Gear Review: Fast Ice Cordless Ice-Screw Drill

Reviewing gear is similar to getting old

Modifications in the gear are gradual. Then you appear at a photo from a decade ago, gasp and say, “Oh, man, we used to have hair!” or, “We climbed in those!”

The Fast Ice cordless drill provides an alternate reality, one where every thing is different at a snap of this fingers. The Fast Ice screws ice screws into ice for you personally. With the Fast Ice you often don’t have actually to chop away surface ice or peck a pilot hole. Nor are you forced to place the screw at chest level or below and immediately be go out. The Fast Ice blasts the screw right through many surface crud or even between icicles without damaging valuable ice, and you can place pro as high as you can reach, up or way off to the side. As opposed to getting moved twisting in the screw, you just pull the drill trigger. Want a screw on the lip of this ice curtain? ZAP!

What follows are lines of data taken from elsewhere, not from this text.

JX_bin_9_pep (JianfengLiu1/Biohydrogen_GEMs_iMeta): Selenoamino acid metabolism
Organism: an organism or community that the file does not name
4 reactions and 2 genes.
The model file names no subsystems; reactions are grouped by the subsystem or pathway that their identifiers have in BiGG, VMH, KEGG or MetaCyc.

reaction | equation | compartment | EC | gene rule | PMID
SEAHCYSHYD: Se-Adenosylselenohomocysteine hydrolase | H2O + Se-Adenosylselenohomocysteine => Adenosine + Selenohomocysteine | cytosol | 3.3.1.1 | JX_bin_9_GM000960 | -
SEAHCYSHYD_1: Se-Adenosylselenohomocysteine hydrolase | H2O + Se-Adenosylselenohomocysteine <=> Adenosine + Selenohomocysteine | cytosol | 3.3.1.1 | - | -
ACSERL: O3-Acetyl-L-serine acetate-lyase (adding hydrogen sulfide), cytosol | O-Acetyl-L-serine + Selenide => Acetate + Selenocysteine | cytosol | 2.5.1.47 | - | -
SELCYSLY3: Selenocysteine lyase (nadph) | NADPH + Selenocysteine => L-Alanine + NADP+ + Selenide | cytosol | - | JX_bin_9_GM000718 | -

Genes: JX_bin_9_GM000960, JX_bin_9_GM000718
Galactose metabolism in an organism or community that the file does not name
Subsystem of iCT646 (ModelSEED/ModelSEEDDatabase), a genome-scale metabolic model of an organism or community that the file does not name. It holds 6 reactions and 10 genes.

1. galactokinase (GALK), EC 2.7.1.6
   ATP + D-Galactose -> H+ + ADP + alpha-D-Galactose 1-phosphate  (cytoplasm)
   Genes: CTRG_04617

2. galactose-1-phosphate uridylyltransferase (GALT), EC 2.7.7.12
   H+ + UTP + alpha-D-Galactose 1-phosphate <-> Diphosphate + UDPgalactose  (cytoplasm)
   Genes: CTRG_04621

3. UDPglucose 4-epimerase (UDPG4E), EC 5.1.3.2
   UDPglucose <-> UDPgalactose  (cytoplasm)
   Genes: CTRG_04618

4. UDPglucose--hexose-1-phosphate uridylyltransferase (UGLT), EC 2.7.7.12
   UDPglucose + alpha-D-Galactose 1-phosphate <-> UDPgalactose + D-Glucose 1-phosphate  (cytoplasm)
   Genes: CTRG_04621

5. UTP-glucose-1-phosphate uridylyltransferase (GALU), EC 2.7.7.9
   H+ + UTP + D-Glucose 1-phosphate <-> UDPglucose + Diphosphate  (cytoplasm)
   Genes: CTRG_00517

6. alpha-glucosidase (MALT), EC 3.2.1.20
   H2O + Maltose -> 2 D-Glucose  (cytoplasm)
   Genes: CTRG_03297 or CTRG_05791 or CTRG_06079 or CTRG_06083 or CTRG_06099 or CTRG_06101

Genes: CTRG_04617, CTRG_04621, CTRG_00517, CTRG_03297, CTRG_05791, CTRG_06079, CTRG_06083, CTRG_06099, CTRG_06101, CTRG_04618
B_producta (DriesClose/Validation-PaRMMoSaHN): L-phenylalanine degradation II (anaerobic)
Organism: an organism or community that the file does not name
4 reactions and 3 genes.

1. L-Tryptophan:2-oxoglutarate aminotransferase (rxn00483_c0), EC 2.6.1.1, 2.6.1.57, 2.6.1.27
   2-Oxoglutarate + L-Tryptophan ⇌ L-Glutamate + Indolepyruvate  (cytosol)
   Genes: OCPOBL_02380 or OCPOBL_04985
   KEGG R00684; MetaNetX MNXR104947

2. L-Phenylalanine:2-oxoglutarate aminotransferase (rxn00493_c0), EC 2.6.1.1, 2.6.1.57, 2.6.1.27
   2-Oxoglutarate + L-Phenylalanine ⇌ L-Glutamate + Phenylpyruvate  (cytosol)
   Genes: OCPOBL_02380 or OCPOBL_04985
   MetaNetX MNXR102631

3. 5-Hydroxy-L-tryptophan:2-oxoglutarate aminotransferase (rxn01947_c0), EC 2.6.1.1, 2.6.1.57, 2.6.1.27
   2-Oxoglutarate + 5-Hydroxy-L-tryptophan ⇌ L-Glutamate + 5-Hydroxyindolepyruvate  (cytosol)
   Genes: OCPOBL_02380 or OCPOBL_04985
   MetaNetX MNXR107675

4. Phenylacetaldehyde:NAD+ oxidoreductase (rxn01840_c0), EC 1.2.1.39
   H2O + NAD + alpha-Tolualdehyde ⇌ H+ + NADH + PACT  (cytosol)
   Genes: OCPOBL_13455
   KEGG R02536; MetaNetX MNXR95743

Genes: OCPOBL_02380, OCPOBL_04985, OCPOBL_13455
One subsystem of new_model_v3 (LewisLabUCSD/celegans_reconciliation), a genome-scale metabolic model of an organism or community that the file does not name: 18 reactions and 20 genes.

1. Beta oxidation of oleic acid (mitochondrial)
   CoA + NAD+ + H2O + FAD + Octadecenoyl-CoA (n-C18:1CoA) => Acetyl-CoA + NADH + H+ + FADH2 + Palmitoleyl-coA  (mitochondrion)
   Genes: (T25G12.5 or K05F1.3 or C55B7.40 or C55B7.42) and ((T05G5.6 or Y105E8A.4) or (T08B2.7 or ech-1) or F43H9.1) and ((T08B2.7 or ech-1) or (B0272.3 or F54C8.1 or F01G10.2 or F01G10.3 or R09B5.6)) and (B0303.3 or F53A2.7)

2. Beta oxidation of palmitoleic acid (mitochondrial)
   4 CoA + 4 NAD+ + 4 H2O + 3 FAD + Palmitoleyl-coA => 4 Acetyl-CoA + 4 NADH + 4 H+ + 3 FADH2 + Octanoyl-CoA (n-C8:0CoA)  (mitochondrion)
   Genes: (T25G12.5 or K05F1.3 or C55B7.40 or C55B7.42) and (R06F6.9 or B0272.4) and ((T05G5.6 or Y105E8A.4) or (T08B2.7 or ech-1) or F43H9.1) and ((T08B2.7 or ech-1) or (B0272.3 or F54C8.1 or F01G10.2 or F01G10.3 or R09B5.6)) and (B0303.3 or F53A2.7)

3. Beta oxidation of vaccenic acid (mitochondrial)
   5 CoA + 5 NAD+ + 5 H2O + 4 FAD + Vaccenyl coenzyme A => 5 Acetyl-CoA + 5 NADH + 5 H+ + 4 FADH2 + Octanoyl-CoA (n-C8:0CoA)  (mitochondrion)
   Genes: (T25G12.5 or K05F1.3 or C55B7.40 or C55B7.42) and (R06F6.9 or B0272.4) and ((T05G5.6 or Y105E8A.4) or (T08B2.7 or ech-1) or F43H9.1) and ((T08B2.7 or ech-1) or (B0272.3 or F54C8.1 or F01G10.2 or F01G10.3 or R09B5.6)) and (B0303.3 or F53A2.7)

4. Beta oxidation of linoleic acid (mitochondrial)
   2 CoA + 2 NAD+ + 2 H2O + 2 FAD + linoleic coenzyme A => 2 Acetyl-CoA + 2 NADH + 2 H+ + 2 FADH2 + Intermediary fatty acid C14:2  (mitochondrion)
   Genes: (T25G12.5 or K05F1.3 or C55B7.40 or C55B7.42) and ((T05G5.6 or Y105E8A.4) or (T08B2.7 or ech-1) or F43H9.1) and ((T08B2.7 or ech-1) or (B0272.3 or F54C8.1 or F01G10.2 or F01G10.3 or R09B5.6)) and (B0303.3 or F53A2.7)

5. Beta oxidation of intermediary fatty acid C14:2 (mitochondrial)
   3 CoA + 3 NAD+ + 3 H2O + NADPH + 2 FAD + Intermediary fatty acid C14:2 => 3 Acetyl-CoA + 3 NADH + 2 H+ + NADP+ + 2 FADH2 + Octanoyl-CoA (n-C8:0CoA)  (mitochondrion)
   Genes: (T25G12.5 or K05F1.3 or C55B7.40 or C55B7.42) and (R06F6.9 or B0272.4) and (W01C9.4 or T05C12.3) and ((T05G5.6 or Y105E8A.4) or (T08B2.7 or ech-1) or F43H9.1) and ((T08B2.7 or ech-1) or (B0272.3 or F54C8.1 or F01G10.2 or F01G10.3 or R09B5.6)) and (B0303.3 or F53A2.7)

6. Beta oxidation of eicosatrieonic acid (mitochondrial)
   2 CoA + 2 NAD+ + 2 H2O + 2 FAD + dihomo-gamma-linolenyl coenzyme A => 2 Acetyl-CoA + 2 NADH + 2 H+ + 2 FADH2 + Intermediary fatty acid C16:3  (mitochondrion)
   Genes: (T25G12.5 or K05F1.3 or C55B7.40 or C55B7.42) and ((T05G5.6 or Y105E8A.4) or (T08B2.7 or ech-1) or F43H9.1) and ((T08B2.7 or ech-1) or (B0272.3 or F54C8.1 or F01G10.2 or F01G10.3 or R09B5.6)) and (B0303.3 or F53A2.7)

7. Beta oxidation of intermediary fatty acid C16:3 (mitochondrial)
   CoA + NAD+ + H2O + NADPH + FAD + Intermediary fatty acid C16:3 => Acetyl-CoA + NADH + NADP+ + FADH2 + Intermediary fatty acid C14:2  (mitochondrion)
   Genes: (T25G12.5 or K05F1.3 or C55B7.40 or C55B7.42) and (R06F6.9 or B0272.4) and (W01C9.4 or T05C12.3) and ((T05G5.6 or Y105E8A.4) or (T08B2.7 or ech-1) or F43H9.1) and ((T08B2.7 or ech-1) or (B0272.3 or F54C8.1 or F01G10.2 or F01G10.3 or R09B5.6)) and (B0303.3 or F53A2.7)

8. Beta oxidation of arachidonic acid (mitochondrial)
   2 CoA + 2 NAD+ + 2 H2O + FAD + C20:4-CoA => 2 Acetyl-CoA + 2 NADH + 2 H+ + FADH2 + Intermediary fatty acid C16:3  (mitochondrion)
   Genes: (T25G12.5 or K05F1.3 or C55B7.40 or C55B7.42) and (R06F6.9 or B0272.4) and ((T05G5.6 or Y105E8A.4) or (T08B2.7 or ech-1) or F43H9.1) and ((T08B2.7 or ech-1) or (B0272.3 or F54C8.1 or F01G10.2 or F01G10.3 or R09B5.6)) and (B0303.3 or F53A2.7)

9. Beta oxidation of eicosatetraeonic acid (mitochondrial)
   2 CoA + 2 NAD+ + 2 H2O + 2 FAD + eicosatetranoyl coenzyme A => 2 Acetyl-CoA + 2 NADH + 2 H+ + 2 FADH2 + Intermediary fatty acid C16:4  (mitochondrion)
   Genes: (T25G12.5 or K05F1.3 or C55B7.40 or C55B7.42) and ((T05G5.6 or Y105E8A.4) or (T08B2.7 or ech-1) or F43H9.1) and ((T08B2.7 or ech-1) or (B0272.3 or F54C8.1 or F01G10.2 or F01G10.3 or R09B5.6)) and (B0303.3 or F53A2.7)

10. Beta oxidation of intermediary fatty acid C16:4 (mitochondrial)
   4 CoA + 4 NAD+ + 4 H2O + 2 NADPH + 3 FAD + Intermediary fatty acid C16:4 => 4 Acetyl-CoA + 4 NADH + 2 H+ + 2 NADP+ + 3 FADH2 + Intermediary fatty acid C8:1  (mitochondrion)
   Genes: (T25G12.5 or K05F1.3 or C55B7.40 or C55B7.42) and (R06F6.9 or B0272.4) and (W01C9.4 or T05C12.3) and ((T05G5.6 or Y105E8A.4) or (T08B2.7 or ech-1) or F43H9.1) and ((T08B2.7 or ech-1) or (B0272.3 or F54C8.1 or F01G10.2 or F01G10.3 or R09B5.6)) and (B0303.3 or F53A2.7)

11. Beta oxidation of intermediary fatty acid fa8p1n3
   2 CoA + 2 NAD+ + 2 H2O + FAD + Intermediary fatty acid C8:1 => 2 Acetyl-CoA + 2 NADH + 2 H+ + FADH2 + Butanoyl-CoA  (mitochondrion)
   Genes: (T25G12.5 or K05F1.3 or C55B7.40) and (R06F6.9 or B0272.4) and ((T05G5.6 or Y105E8A.4) or (T08B2.7 or ech-1) or F43H9.1) and ((T08B2.7 or ech-1) or (B0272.3 or F54C8.1 or F01G10.2 or F01G10.3 or R09B5.6)) and (B0303.3 or F53A2.7)

12. Beta oxidation of eicosapentanoic acid (mitochondrial)
   2 CoA + 2 NAD+ + 2 H2O + FAD + timnodonyl coenzyme A => 2 Acetyl-CoA + 2 NADH + 2 H+ + FADH2 + Intermediary fatty acid C16:4  (mitochondrion)
   Genes: (T25G12.5 or K05F1.3 or C55B7.40 or C55B7.42) and (R06F6.9 or B0272.4) and ((T05G5.6 or Y105E8A.4) or (T08B2.7 or ech-1) or F43H9.1) and ((T08B2.7 or ech-1) or (B0272.3 or F54C8.1 or F01G10.2 or F01G10.3 or R09B5.6)) and (B0303.3 or F53A2.7)

13. Beta oxidation of fa17p0iso (mitochondrial)
   CoA + NAD+ + H2O + FAD + Fatty acyl (C17:iso) coa => Acetyl-CoA + NADH + H+ + FADH2 + Fatty acyl (C15:iso) coa  (mitochondrion)
   Genes: (T25G12.5 or K05F1.3 or C55B7.40 or C55B7.42) and ((T05G5.6 or Y105E8A.4) or (T08B2.7 or ech-1) or F43H9.1) and ((T08B2.7 or ech-1) or (B0272.3 or F54C8.1 or F01G10.2 or F01G10.3 or R09B5.6)) and (B0303.3 or F53A2.7)

14. Beta oxidation of fa15p0iso (mitochondrial)
   3 CoA + 3 NAD+ + 3 H2O + 3 FAD + Fatty acyl (C15:iso) coa => 3 Acetyl-CoA + 3 NADH + 3 H+ + 3 FADH2 + Fatty acyl (C9:iso) coa  (mitochondrion)
   Genes: (T25G12.5 or K05F1.3 or C55B7.40 or C55B7.42) and ((T05G5.6 or Y105E8A.4) or (T08B2.7 or ech-1) or F43H9.1) and ((T08B2.7 or ech-1) or (B0272.3 or F54C8.1 or F01G10.2 or F01G10.3 or R09B5.6)) and (B0303.3 or F53A2.7)

15. Beta oxidation of fa9p0iso
   2 CoA + 2 NAD+ + 2 H2O + 2 FAD + Fatty acyl (C9:iso) coa => 2 Acetyl-CoA + 2 NADH + 2 H+ + 2 FADH2 + Isovaleryl-CoA  (mitochondrion)
   Genes: (T25G12.5 or K05F1.3 or C55B7.40) and ((T05G5.6 or Y105E8A.4) or (T08B2.7 or ech-1) or F43H9.1) and ((T08B2.7 or ech-1) or (B0272.3 or F54C8.1 or F01G10.2 or F01G10.3 or R09B5.6)) and (B0303.3 or F53A2.7)

16. Beta oxidation of fa19c11 (mitochondrial)
   CoA + NAD+ + H2O + FAD + cis-11,12-methyleneoctadecanoyl coa => Acetyl-CoA + NADH + H+ + FADH2 + cis-9,10-methylenehexadecanoyl coa  (mitochondrion)
   Genes: (T25G12.5 or K05F1.3 or C55B7.40 or C55B7.42) and ((T05G5.6 or Y105E8A.4) or (T08B2.7 or ech-1) or F43H9.1) and ((T08B2.7 or ech-1) or (B0272.3 or F54C8.1 or F01G10.2 or F01G10.3 or R09B5.6)) and (B0303.3 or F53A2.7)

17. Beta oxidation of fa17c9 (mitochondrial)
   3 CoA + 3 NAD+ + 3 H2O + 3 FAD + cis-9,10-methylenehexadecanoyl coa => 3 Acetyl-CoA + 3 NADH + 3 H+ + 3 FADH2 + cis-3,4-methylenedecanoyl coa  (mitochondrion)
   Genes: (T25G12.5 or K05F1.3 or C55B7.40 or C55B7.42) and ((T05G5.6 or Y105E8A.4) or (T08B2.7 or ech-1) or F43H9.1) and ((T08B2.7 or ech-1) or (B0272.3 or F54C8.1 or F01G10.2 or F01G10.3 or R09B5.6)) and (B0303.3 or F53A2.7)

18. Beta oxidation of stcoa (mitochondrial)
   CoA + NAD+ + H2O + FAD + Stearoyl-CoA (n-C18:0CoA) => Acetyl-CoA + NADH + H+ + FADH2 + Palmitoyl-CoA (n-C16:0CoA)  (mitochondrion)
   Genes: (T25G12.5 or K05F1.3 or C55B7.40 or C55B7.42) and ((T05G5.6 or Y105E8A.4) or (T08B2.7 or ech-1) or F43H9.1) and ((T08B2.7 or ech-1) or (B0272.3 or F54C8.1 or F01G10.2 or F01G10.3 or R09B5.6)) and (B0303.3 or F53A2.7)

Genes: T25G12.5, K05F1.3, C55B7.40, C55B7.42, R06F6.9, B0272.4, T05G5.6, Y105E8A.4, T08B2.7, ech-1, F43H9.1, B0272.3, F54C8.1, F01G10.2, F01G10.3, R09B5.6, B0303.3, F53A2.7, W01C9.4, T05C12.3

Subsystem: Mitochondrial fatty acid beta oxidation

Gear Review: Fast Ice Cordless Ice-Screw Drill

The newest system does take practice. Loading the screw to the drill isn’t difficult, but you can fumble. Extracting the drill from its chest holster is a subtle lift and change, a procedure you’ll flub in a moment of panic. It took me personally a few days to become adept. You probably won’t just like the Fast Ice the first day, possibly two. Stick with it. I can now load a screw and unholster the drill in seconds. It will help to keep the drill adapter and chuck slicked up because of the included lube, and adjust the holster and harness perfectly for you.

Drilling a screw into ice takes 10 to 20 seconds, depending on the ice hardness and screw length. One battery pack will zip in 15 to 25 6-inch screws in water ice, with performance varying due to ice conditions, screw length and whether the spinning hanger needs to carve away ice. Carry the next pocket-sized battery and you have enough power for a full day of ice climbing. The Makita impact drill used for the Fast Ice arrives with two lithium-ion batteries that weigh six ounces each and juice up on the included charger in one hour. I utilized the drill in single-digit temps and found the cool didn’t appreciably impact battery performance.

Ice climbing

Ice climbing is all about sensory input from tools, crampons and ice screws. Hand place a screw and you feel whether the ice is thick or soft, solid or hollow, or in between. Although the Fast Ice is an electrical tool, you do develop a feel for ice quality and placement reliability.

Weight is finished three pounds and up to four for a large rack of screws. The drill aided by the special ice-screw chuck is 2 pounds 2 ounces. Add 13 ounces for the shoulder holster, and 1.4 ounces per screw for the drill adapter that slots onto either a Black Diamond or Petzl screw. The adapters are $19.95 each and don’t alter screw performance— you can nevertheless place and take away the screws by hand. In the event that you decide you don’t want to carry the drill on an alpine route, you can remove the adapters in a matter of seconds.

Ice climbing inherently requires a large amount of gear and junk, and also the Fast Ice adds more to that: You wear a drill under your arm, while having more straps and cords and stuff to manage. Most of the time the Fast Ice isn’t a large bother or into the way, but when you might be in close quarters it could be.

Worth it

A confident, seasoned ice climber can put a screw by hand almost as quickly as with the Fast Ice—this won’t be a game changer for that crowd. For everybody else, the Fast Ice can make a difference. The mere thought of having the ability to put a screw anywhere the ice is great and with little effort is a significant bump in confidence. The screw gun can also improve safety: Instead of running it out because you get too pumped placing screws, you can zip them in every body size if you desire, and before you know it, you’ll be looking at photos, gasping and saying, “Oh, man, we used to place screws by hand!”